Du Plessis whispers into the mic: ‘I don’t know about great.’ (Ooh, cold dig.)

Adesanya takes the mic. The athletes stand toe to toe. (Face-off!)

Adesanya, building to crescendo: ‘Relax, this is my African brother right here, yeah nigger, what’s up bitch? Yeah nigger, yeah nigger. What the fuck you goin’ do nigger?! Yeah, my African brother, yeah, my African brother, what’s up nigger?!’ (Whoa, that escalated.)

Du Plessis: ‘I’m African, but I ain’t no brother of yours, son.’ (Fast comeback.)

Adesanya: ‘You my nigger, let’s go!’ (Double-down challenge!)

Du Plessis: ‘What are you saying to everybody in New Zealand?’ (He did backstory research.)

Adesanya: ‘I don’t need a DNA test to know where I’m from. Do a 26 and me and they’ll say I’m from Nigeria. Do a 26 and me DNA test and it will tell you where you’re from. I will show you where you’re from!’ (Epic! Stay tuned to see one man kick another all the way back into ancestral Europe!)

The gladiators look for a moment like they are going to fight not for money, but for honour. (Honour!)

End scene.

Cue press junkets, interviews, blogposts, and countless message-board posts about the upcoming fight. PR time happy.

Bombastic entertainment

The Las Vegas spectacular was one of bombastic entertainment, bloodsport, made-for-YouTube American TV, and the performatively anti-social media. MMA is a serious business at the level of money, fitness, fists, elbows, sweat, blood, chokeholds, and eyeballs. Words, less so. But words are part of the business.

I’ve only watched a few MMA bouts and ‘beefs’, but when something popped up on my feed about a New Zealander calling a white South African ‘nigger’ within sweat-splash range of a former US president that struck me as enough improbabilities in one octagon to merit a few more words on how people use race to try to get under each other’s skin.

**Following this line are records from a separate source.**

Cobalamin transport and metabolism - Lysinibacillus sp. SGAir0095
KEGG pathway lyg04980
Organism: Lysinibacillus sp. SGAir0095 (Prokaryotes > Bacteria > Bacilli > Lysinibacillus)
Class: Organismal Systems > Digestive system

[Interactions and regulation (reference wiring, genes placed by orthology)]
- C1N55_12250 [MMAB]/C1N55_04115 [MMAB] activates Cob(II)alamin by binding.
- Cobamide coenzyme activates C1N55_11690 [MUT]/C1N55_11695 [MUT].
- Cobamide coenzyme binds C1N55_11685 [MMAA].
- C1N55_11685 [MMAA] binds C1N55_11690 [MUT]/C1N55_11695 [MUT].

[Genes]
- C1N55_12250: hypothetical protein [K00798; EC 2.5.1.17]
- C1N55_04115: ATP:cob(I)alamin adenosyltransferase [K00798; EC 2.5.1.17]
- C1N55_11685: methylmalonyl Co-A mutase-associated GTPase MeaB [K07588; EC 3.6.5.-]
- C1N55_11690: methylmalonyl-CoA mutase [K01847; EC 5.4.99.2]
- C1N55_11695: methylmalonyl-CoA mutase [K01847; EC 5.4.99.2]
- metH (C1N55_18095): methionine synthase [K00548; EC 2.1.1.13]
Aminosugar metabolism in Blautia hansenii VPI C7-24, DSM 20583
Subsystem of AGORA 1.03 Blautia hansenii VPI C7-24, DSM 20583, a genome-scale metabolic model of Blautia hansenii VPI C7-24, DSM 20583. It holds 10 reactions and 14 genes.

reaction | equation | compartment | EC | gene rule | PMID
N-Acetylneuraminate lyase | N-acetylneuraminate -> N-acetyl-D-mannosamine + pyruvate | cytosol | 4.1.3.3 | 537007.6.peg.2022 | -
N-Acetyl-D-Mannosamine Kinase | N-acetyl-D-mannosamine + ATP -> N-acetyl-D-mannosamine 6-phosphate(2-) + ADP + H+ | cytosol | 2.7.1.60 | 537007.6.peg.2021 | -
N-acetylmannosamine 6-phosphate epimerase | N-acetyl-D-mannosamine 6-phosphate(2-) <-> N-acetyl-D-glucosamine 6-phosphate(2-) | cytosol | 5.1.3.9 | 537007.6.peg.2023 | -
N-Acetylglucosamine-6-Phosphate Deacetylase | N-acetyl-D-glucosamine 6-phosphate(2-) + H2O -> acetate + D-Glucosamine 6-phosphate | cytosol | 3.5.1.25 | 537007.6.peg.2031 or 537007.6.peg.2798 | -
Glucosamine-6-Phosphate Deaminase | D-Glucosamine 6-phosphate + H2O -> D-Fructose 6-phosphate + Ammonium | cytosol | 3.5.99.6 | 537007.6.peg.2799 or 537007.6.peg.817 | -
Glutamine-Fructose-6-Phosphate Transaminase | D-Fructose 6-phosphate + L-glutamine -> D-Glucosamine 6-phosphate + L-glutamate(1-) | cytosol | 2.6.1.16 | 537007.6.peg.2308 | -
UDP-N-Acetylglucosamine Diphosphorylase | N-Acetyl-D-glucosamine 1-phosphate + H+ + UTP -> Diphosphate + UDP-N-acetyl-alpha-D-glucosamine(2-) | cytosol | 2.7.7.23 | 537007.6.peg.1450 or 537007.6.peg.1455 | -
UDP-N-Acetylglucosamine 4-Epimerase | UDP-N-acetyl-alpha-D-glucosamine(2-) <-> UDP-N-acetyl-D-galactosamine(2-) | cytosol | 5.1.3.2, 5.1.3.7 | 537007.6.peg.806 | -
UDP-N-acetylglucosamine 1-carboxyvinyltransferase (EC 2.5.1.7) | Phosphoenolpyruvate + UDP-N-acetyl-alpha-D-glucosamine(2-) <-> phosphate + UDP-N-acetyl-3-O-(1-carboxyvinyl)-D-glucosamine | cytosol | 2.5.1.7 | 537007.6.peg.2292 or 537007.6.peg.2615 | -
UDPgalactopyranose mutase | UDP-D-galactose(2-) -> UDP-D-galacto-1,4-furanose | cytosol | 5.4.99.9 | 537007.6.peg.2768 | -
Cardiolipin Biosynthesis CL(13:0/18:2(9Z,11Z)/24:0/i-24:0) (SMP0622742)

Organism: Rattus norvegicus
Category: Metabolite Pathway / Metabolic
Propagated by homology from SMP0195661

Summary:
Cardiolipin (CL) is an important component of the inner mitochondrial membrane where it constitutes about 20% of the total lipid composition. It is essential for the optimal function of numerous enzymes that are involved in mitochondrial energy metabolism (Wikipedia). Cardiolipin biosynthesis occurs mainly in the mitochondria, but there also exists an alternative synthesis route for CDP-diacylglycerol that takes place in the endoplasmic reticulum. This second route may supplement this pathway. All membrane-localized enzymes are coloured dark green in the image. First, dihydroxyacetone phosphate (or glycerone phosphate) from glycolysis is used by the cytosolic enzyme glycerol-3-phosphate dehydrogenase [NAD(+)] to synthesize sn-glycerol 3-phosphate. Second, the mitochondrial outer membrane enzyme glycerol-3-phosphate acyltransferase esterifies an acyl-group to the sn-1 position of sn-glycerol 3-phosphate to form 1-acyl-sn-glycerol 3-phosphate (lysophosphatidic acid or LPA). Third, the enzyme 1-acyl-sn-glycerol-3-phosphate acyltransferase converts LPA into phosphatidic acid (PA or 1,2-diacyl-sn-glycerol 3-phosphate) by esterifying an acyl-group to the sn-2 position of the glycerol backbone. PA is then transferred to the inner mitochondrial membrane to continue cardiolipin synthesis. Fourth, magnesium-dependent phosphatidate cytidylyltransferase catalyzes the conversion of PA into CDP-diacylglycerol. Fifth, CDP-diacylglycerol--glycerol-3-phosphate 3-phosphatidyltransferase synthesizes phosphatidylglycerophosphate (PGP). Sixth, phosphatidylglycerophosphatase and protein-tyrosine phosphatase dephosphorylates PGP to form phosphatidylglycerol (PG). Last, cardiolipin synthase catalyzes the synthesis of cardiolipin by transferring a phosphatidyl group from a second CDP-diacylglycerol to PG. It requires a divalent metal cation cofactor.

References:
PMID 15057822, PMID 22673903, PMID 15489334, PMID 15632090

In a way Du Plessis started ‘the beef’ between them before the fight by promising to ‘take the belt to Africa. I’m the African fighter in the UFC, myself and Cameron [Saaiman, a UFC junior]. We breathe the African air. We wake up in Africa every day. We train in Africa, we African-born, we African-raised, we still reside in Africa, we train out of Africa! That’s an African champion, that’s what I’ll be.’

This kind of ‘Africa’ braggadocio makes me want to write an earnest explanation of why Du Plessis should feel proud to bring the belt home to the Republic of South Africa, not ‘Africa’. I am one of those old-fashioned patriots who can see that countries matter in ways that continents (with one exception) do not.

But that lecture is probably pointless. Google ‘Dricus du Plessis’ and several pictures pop up of him waving and wearing South African flags. I suspect that he too loves the rainbow nation and was talking up ‘Africa’ less as an attempt to promote the hapless AU than as a way to dig at the dragon lurking in Adesanya’s backstory (but more on that later).

Translated from the Colosseum to the salon, Du Plessis’s ‘Africa’ argument is that insofar as ‘African’ is a worthy status it had better be grounded in a non-racialism reminiscent of former President Thabo Mbeki’s I am an African speech. On the basis of where they were both born but only one lives, works, and contributes, Du Plessis has a stronger claim to being ‘African’ than Adesanya.

Adesanya’s use of the word ‘nigger’ is a clever comeback to this non-racial notion. In most of the US the de facto rule is that black people may call one another ‘nigger’, but white people may never use the word except for reports, art, and science, but sometimes not even then.

Not to be touched

John McWhorter, the resident linguist at the New York Times, penned an essay titled ‘How the N-Word Became Unsayable‘, which pushed back against treating the word like a virus not to be touched. ‘For Americans’ born after 1965, he explained, ‘the pox on matters of God and the body seemed quaint beyond discussion, while a pox on matters of slurring groups seemed urgent beyond discussion. The N-word euphemism was an organic outcome, as was an increasing consensus that  “nigger” itself was forbidden not only in use as a slur but even when referred to.’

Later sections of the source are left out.